Lesson plans

Using the Pachinkogram to introduce and explore Bayes’ theorem

A person has been randomly chosen to be tested for diabetes and tests positive. What is the probability they actually have diabetes? Students use the Pachinkogram visual tool to explore this scenario and investigate what happens when the given probabilities change. Rather than introducing Bayes’ theorem using formulae, this lesson aims to give students an intuitive understanding of the nature and effect of given and resultant probabilities.

Is the wonky dice fair?

In this activity, students explore the actual and expected outcomes of a six-sided “wonky” dice. Students use what they have learned about sampling variation to decide if there is any reason to think their wonky dice might not be fair.

The North Island has the bigger population, but does the South Island have the bigger motor vehicle engines? An introduction to bootstrapping

The lessons introduce the concept of resampling through bootstrapping, leading to the formation of a confidence interval of the difference between two means or two medians. The students experience sampling variation and bootstrapping visually through the aid of technology and manually through a physical exercise involving data cards of a sample from a very large population. A confidence interval of the difference between two population parameters is formed and interpreted. Lastly the experience using technology is formalised.

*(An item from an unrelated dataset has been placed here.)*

Paper: PMC9775973
Source: Rummagene, which extracts columns of genes from supplementary tables. Genes are given as human symbols even where the study used another organism, and not in the table's order.

Column: biomedicines-10-03085.nxml--Gene_Gene_ID
Genes (5): IRF1, PSMB8, RPL15, TRIM22, UBD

What pets do the kids in our class have?

This lesson introduces multivariate whole number data cards for year 3-6 students through the context of pets. The use of the data cards is designed to move students away from collecting single variable data in tables with tally marks to collecting multivariate data to allow for a wider view of their investigative question. The data cards encourage multiple displays of the data as the students notice patterns in the data. This lesson allows students to engage in the entire PPDAC cycle.

Probability explorations in a game context: The dice difference game

Learning about probability poses difficulties for students at all levels. In this lesson students are asked to make predictions about the fairness of a dice difference game and then test them by gathering and examining data. Student predictions and conclusions are examined and re-examined in interactions among small group members and whole class or group and teacher. This lesson also addresses some common misconceptions relating to probability of simple and compound events.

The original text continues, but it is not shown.